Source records
=== Section Start ===

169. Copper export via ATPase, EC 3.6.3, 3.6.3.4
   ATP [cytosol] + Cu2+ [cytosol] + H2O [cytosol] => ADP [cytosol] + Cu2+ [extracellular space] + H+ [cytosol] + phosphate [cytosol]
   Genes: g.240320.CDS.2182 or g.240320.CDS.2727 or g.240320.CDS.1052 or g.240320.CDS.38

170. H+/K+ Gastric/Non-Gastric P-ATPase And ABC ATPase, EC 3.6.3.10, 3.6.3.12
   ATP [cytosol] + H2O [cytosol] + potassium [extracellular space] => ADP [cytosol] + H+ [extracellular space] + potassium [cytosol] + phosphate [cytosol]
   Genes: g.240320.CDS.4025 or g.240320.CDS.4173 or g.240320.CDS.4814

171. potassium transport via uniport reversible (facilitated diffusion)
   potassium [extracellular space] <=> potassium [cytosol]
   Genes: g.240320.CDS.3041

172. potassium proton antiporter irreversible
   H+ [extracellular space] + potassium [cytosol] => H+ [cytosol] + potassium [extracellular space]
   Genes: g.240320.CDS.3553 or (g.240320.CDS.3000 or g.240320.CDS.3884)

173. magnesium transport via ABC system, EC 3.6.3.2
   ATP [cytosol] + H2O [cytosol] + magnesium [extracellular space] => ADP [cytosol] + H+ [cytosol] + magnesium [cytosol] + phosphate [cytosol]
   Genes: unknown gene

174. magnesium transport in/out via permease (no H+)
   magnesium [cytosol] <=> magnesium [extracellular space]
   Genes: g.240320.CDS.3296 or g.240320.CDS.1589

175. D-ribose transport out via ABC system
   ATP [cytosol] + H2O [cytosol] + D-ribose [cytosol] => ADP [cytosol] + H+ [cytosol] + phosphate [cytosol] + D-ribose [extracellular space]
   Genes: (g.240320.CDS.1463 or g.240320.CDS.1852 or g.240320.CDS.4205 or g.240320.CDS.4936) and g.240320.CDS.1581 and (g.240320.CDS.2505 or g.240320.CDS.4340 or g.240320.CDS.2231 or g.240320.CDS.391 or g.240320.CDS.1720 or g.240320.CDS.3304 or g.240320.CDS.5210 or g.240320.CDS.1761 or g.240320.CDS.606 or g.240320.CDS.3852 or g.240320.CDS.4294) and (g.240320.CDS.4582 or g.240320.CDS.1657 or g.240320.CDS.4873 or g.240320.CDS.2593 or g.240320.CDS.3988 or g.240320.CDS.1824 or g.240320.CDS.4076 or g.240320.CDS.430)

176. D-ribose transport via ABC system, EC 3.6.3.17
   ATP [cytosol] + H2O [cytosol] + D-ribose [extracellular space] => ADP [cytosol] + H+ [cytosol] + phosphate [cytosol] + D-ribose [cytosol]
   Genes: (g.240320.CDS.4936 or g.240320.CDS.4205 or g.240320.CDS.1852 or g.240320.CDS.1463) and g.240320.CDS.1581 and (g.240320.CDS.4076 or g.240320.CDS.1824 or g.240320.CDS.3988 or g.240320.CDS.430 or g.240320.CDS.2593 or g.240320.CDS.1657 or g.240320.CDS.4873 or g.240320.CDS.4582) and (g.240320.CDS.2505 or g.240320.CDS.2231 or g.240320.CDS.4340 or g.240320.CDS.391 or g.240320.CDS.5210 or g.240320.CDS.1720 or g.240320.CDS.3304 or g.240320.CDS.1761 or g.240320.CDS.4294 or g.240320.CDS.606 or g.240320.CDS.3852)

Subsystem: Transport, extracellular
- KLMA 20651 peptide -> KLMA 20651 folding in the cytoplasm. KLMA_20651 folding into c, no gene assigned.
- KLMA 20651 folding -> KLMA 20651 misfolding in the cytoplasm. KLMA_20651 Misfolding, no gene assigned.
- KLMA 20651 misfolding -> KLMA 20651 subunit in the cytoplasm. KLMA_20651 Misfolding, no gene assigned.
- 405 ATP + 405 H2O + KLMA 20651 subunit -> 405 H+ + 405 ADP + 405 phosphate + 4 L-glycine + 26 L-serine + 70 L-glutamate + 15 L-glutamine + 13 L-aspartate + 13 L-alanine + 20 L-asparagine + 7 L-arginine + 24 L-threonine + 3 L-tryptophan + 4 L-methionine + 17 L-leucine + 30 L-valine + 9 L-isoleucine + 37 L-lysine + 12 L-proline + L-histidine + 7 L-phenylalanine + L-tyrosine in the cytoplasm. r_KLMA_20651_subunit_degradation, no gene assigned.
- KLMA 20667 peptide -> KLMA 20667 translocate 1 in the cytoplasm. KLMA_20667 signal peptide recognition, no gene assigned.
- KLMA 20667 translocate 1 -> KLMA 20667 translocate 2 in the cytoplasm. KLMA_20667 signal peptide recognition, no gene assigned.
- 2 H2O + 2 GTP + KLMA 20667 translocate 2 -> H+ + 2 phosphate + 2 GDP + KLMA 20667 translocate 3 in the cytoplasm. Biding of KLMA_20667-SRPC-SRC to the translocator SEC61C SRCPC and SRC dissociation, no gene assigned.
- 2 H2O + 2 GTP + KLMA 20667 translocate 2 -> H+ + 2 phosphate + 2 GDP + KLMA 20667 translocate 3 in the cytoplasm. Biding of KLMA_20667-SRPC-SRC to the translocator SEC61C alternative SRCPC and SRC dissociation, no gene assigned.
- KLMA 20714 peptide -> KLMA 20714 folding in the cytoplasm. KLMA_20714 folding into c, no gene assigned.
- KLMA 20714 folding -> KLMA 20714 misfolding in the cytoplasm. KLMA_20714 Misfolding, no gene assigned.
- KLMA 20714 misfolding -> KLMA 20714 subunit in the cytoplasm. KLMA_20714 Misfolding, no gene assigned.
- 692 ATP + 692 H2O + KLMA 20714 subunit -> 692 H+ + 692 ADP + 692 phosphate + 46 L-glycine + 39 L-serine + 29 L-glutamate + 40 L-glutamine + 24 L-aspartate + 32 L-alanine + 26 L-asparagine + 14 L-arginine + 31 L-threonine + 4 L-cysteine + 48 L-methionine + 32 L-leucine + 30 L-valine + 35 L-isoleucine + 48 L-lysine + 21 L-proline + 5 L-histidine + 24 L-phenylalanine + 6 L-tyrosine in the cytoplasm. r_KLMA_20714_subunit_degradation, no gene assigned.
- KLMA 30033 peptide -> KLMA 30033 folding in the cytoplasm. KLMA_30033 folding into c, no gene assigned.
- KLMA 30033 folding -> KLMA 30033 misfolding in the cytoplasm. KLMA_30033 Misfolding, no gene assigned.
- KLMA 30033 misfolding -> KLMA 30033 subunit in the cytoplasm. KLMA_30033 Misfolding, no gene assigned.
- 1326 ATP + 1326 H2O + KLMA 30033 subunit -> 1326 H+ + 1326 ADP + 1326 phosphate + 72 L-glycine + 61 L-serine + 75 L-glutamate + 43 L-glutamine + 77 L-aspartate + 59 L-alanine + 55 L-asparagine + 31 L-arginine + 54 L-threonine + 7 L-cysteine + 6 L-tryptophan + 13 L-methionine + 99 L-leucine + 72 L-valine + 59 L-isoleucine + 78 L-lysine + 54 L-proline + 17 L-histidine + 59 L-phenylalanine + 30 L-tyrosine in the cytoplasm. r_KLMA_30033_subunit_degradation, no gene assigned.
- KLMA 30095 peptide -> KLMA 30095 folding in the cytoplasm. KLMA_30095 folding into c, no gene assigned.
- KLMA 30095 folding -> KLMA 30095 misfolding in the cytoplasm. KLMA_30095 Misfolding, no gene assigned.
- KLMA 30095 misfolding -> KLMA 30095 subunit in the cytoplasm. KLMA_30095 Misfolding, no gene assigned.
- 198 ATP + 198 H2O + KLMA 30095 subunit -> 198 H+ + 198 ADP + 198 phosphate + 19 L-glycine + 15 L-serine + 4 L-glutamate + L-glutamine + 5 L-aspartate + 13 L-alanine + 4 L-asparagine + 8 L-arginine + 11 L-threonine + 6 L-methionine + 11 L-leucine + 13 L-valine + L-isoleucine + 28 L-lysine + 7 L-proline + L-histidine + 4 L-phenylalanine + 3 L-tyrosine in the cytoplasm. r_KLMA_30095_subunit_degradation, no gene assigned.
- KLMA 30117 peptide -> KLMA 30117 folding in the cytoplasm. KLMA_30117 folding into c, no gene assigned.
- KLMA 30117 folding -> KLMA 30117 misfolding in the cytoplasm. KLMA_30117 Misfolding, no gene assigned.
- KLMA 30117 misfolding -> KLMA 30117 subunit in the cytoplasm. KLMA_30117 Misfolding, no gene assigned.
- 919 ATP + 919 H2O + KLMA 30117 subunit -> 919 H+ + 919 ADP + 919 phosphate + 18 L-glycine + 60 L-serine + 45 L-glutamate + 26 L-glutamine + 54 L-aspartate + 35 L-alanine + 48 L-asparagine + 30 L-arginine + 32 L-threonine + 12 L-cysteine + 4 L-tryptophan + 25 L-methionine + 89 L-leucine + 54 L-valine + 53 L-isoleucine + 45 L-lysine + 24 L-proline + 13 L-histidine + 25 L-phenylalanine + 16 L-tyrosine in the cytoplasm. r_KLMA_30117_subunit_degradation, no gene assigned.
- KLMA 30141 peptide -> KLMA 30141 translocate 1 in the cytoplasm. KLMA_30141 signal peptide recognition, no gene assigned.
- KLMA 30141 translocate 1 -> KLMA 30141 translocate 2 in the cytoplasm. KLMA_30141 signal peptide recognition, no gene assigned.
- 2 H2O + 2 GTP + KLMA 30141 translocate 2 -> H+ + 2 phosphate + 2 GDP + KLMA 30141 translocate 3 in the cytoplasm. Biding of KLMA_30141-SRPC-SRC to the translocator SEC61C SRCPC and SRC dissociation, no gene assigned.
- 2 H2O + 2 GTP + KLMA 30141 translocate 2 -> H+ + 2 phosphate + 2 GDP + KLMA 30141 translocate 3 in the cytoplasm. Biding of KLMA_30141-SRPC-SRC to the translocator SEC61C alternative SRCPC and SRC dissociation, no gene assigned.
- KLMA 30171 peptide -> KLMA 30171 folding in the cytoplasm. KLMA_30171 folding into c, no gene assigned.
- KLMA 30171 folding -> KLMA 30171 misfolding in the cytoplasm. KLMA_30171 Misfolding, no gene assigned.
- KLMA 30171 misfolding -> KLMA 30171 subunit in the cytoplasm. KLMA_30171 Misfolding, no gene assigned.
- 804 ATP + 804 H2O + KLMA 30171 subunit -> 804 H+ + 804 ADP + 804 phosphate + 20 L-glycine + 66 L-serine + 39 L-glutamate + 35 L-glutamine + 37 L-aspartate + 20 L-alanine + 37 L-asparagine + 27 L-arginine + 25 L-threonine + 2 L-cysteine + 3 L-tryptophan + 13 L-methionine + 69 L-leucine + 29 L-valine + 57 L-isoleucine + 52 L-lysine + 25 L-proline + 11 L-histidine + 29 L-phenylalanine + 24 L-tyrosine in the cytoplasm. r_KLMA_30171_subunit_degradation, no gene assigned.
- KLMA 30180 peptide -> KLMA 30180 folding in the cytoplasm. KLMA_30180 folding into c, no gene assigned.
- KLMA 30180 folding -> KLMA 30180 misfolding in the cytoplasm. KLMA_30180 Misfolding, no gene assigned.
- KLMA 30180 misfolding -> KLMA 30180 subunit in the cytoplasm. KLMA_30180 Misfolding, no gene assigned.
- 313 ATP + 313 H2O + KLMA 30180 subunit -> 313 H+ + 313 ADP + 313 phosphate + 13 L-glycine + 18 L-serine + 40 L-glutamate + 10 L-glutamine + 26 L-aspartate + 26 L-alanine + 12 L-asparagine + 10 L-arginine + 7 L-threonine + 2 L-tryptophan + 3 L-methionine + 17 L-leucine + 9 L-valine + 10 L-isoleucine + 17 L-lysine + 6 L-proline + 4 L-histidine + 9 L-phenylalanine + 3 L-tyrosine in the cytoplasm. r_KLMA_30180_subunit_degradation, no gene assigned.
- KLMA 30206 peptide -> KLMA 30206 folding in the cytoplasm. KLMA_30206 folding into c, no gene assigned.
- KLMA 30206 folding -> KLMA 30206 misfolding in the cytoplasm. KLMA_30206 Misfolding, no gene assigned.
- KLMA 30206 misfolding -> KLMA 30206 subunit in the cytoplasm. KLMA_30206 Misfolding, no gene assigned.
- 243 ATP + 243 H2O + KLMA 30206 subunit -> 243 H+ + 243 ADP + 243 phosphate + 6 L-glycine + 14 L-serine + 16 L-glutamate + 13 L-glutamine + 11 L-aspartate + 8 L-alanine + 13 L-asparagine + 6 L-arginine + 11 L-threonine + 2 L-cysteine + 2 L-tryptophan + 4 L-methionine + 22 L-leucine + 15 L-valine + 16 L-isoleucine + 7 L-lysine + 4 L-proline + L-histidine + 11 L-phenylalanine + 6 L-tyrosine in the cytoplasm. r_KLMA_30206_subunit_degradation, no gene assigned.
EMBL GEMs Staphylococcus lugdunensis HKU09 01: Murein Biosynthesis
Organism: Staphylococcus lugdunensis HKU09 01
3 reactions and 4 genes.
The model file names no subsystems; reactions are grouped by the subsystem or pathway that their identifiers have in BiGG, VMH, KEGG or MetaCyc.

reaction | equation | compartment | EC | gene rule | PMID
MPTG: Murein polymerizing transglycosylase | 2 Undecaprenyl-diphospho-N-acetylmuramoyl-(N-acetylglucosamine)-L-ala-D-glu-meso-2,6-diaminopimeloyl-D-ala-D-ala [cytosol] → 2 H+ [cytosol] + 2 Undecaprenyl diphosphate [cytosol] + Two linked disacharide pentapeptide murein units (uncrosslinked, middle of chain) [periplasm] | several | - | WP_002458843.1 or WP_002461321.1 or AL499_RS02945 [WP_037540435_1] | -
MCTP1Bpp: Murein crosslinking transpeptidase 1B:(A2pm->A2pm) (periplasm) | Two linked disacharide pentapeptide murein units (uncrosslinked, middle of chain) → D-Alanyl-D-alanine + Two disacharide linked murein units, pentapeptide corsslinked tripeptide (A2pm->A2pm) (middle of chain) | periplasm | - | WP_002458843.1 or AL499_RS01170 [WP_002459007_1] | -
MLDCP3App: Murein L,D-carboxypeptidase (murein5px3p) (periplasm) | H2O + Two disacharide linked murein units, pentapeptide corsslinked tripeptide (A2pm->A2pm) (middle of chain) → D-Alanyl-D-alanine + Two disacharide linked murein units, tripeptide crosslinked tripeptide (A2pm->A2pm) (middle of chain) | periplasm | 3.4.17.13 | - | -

=== Section End ===

Problem statement: Return a word-for-word copy of the lines above from the one holding "- KLMA 30095 folding" through the one holding "- KLMA 30117 misfolding", with both of them included and nothing besides.

Output of the task:
- KLMA 30095 folding -> KLMA 30095 misfolding in the cytoplasm. KLMA_30095 Misfolding, no gene assigned.
- KLMA 30095 misfolding -> KLMA 30095 subunit in the cytoplasm. KLMA_30095 Misfolding, no gene assigned.
- 198 ATP + 198 H2O + KLMA 30095 subunit -> 198 H+ + 198 ADP + 198 phosphate + 19 L-glycine + 15 L-serine + 4 L-glutamate + L-glutamine + 5 L-aspartate + 13 L-alanine + 4 L-asparagine + 8 L-arginine + 11 L-threonine + 6 L-methionine + 11 L-leucine + 13 L-valine + L-isoleucine + 28 L-lysine + 7 L-proline + L-histidine + 4 L-phenylalanine + 3 L-tyrosine in the cytoplasm. r_KLMA_30095_subunit_degradation, no gene assigned.
- KLMA 30117 peptide -> KLMA 30117 folding in the cytoplasm. KLMA_30117 folding into c, no gene assigned.
- KLMA 30117 folding -> KLMA 30117 misfolding in the cytoplasm. KLMA_30117 Misfolding, no gene assigned.
- KLMA 30117 misfolding -> KLMA 30117 subunit in the cytoplasm. KLMA_30117 Misfolding, no gene assigned.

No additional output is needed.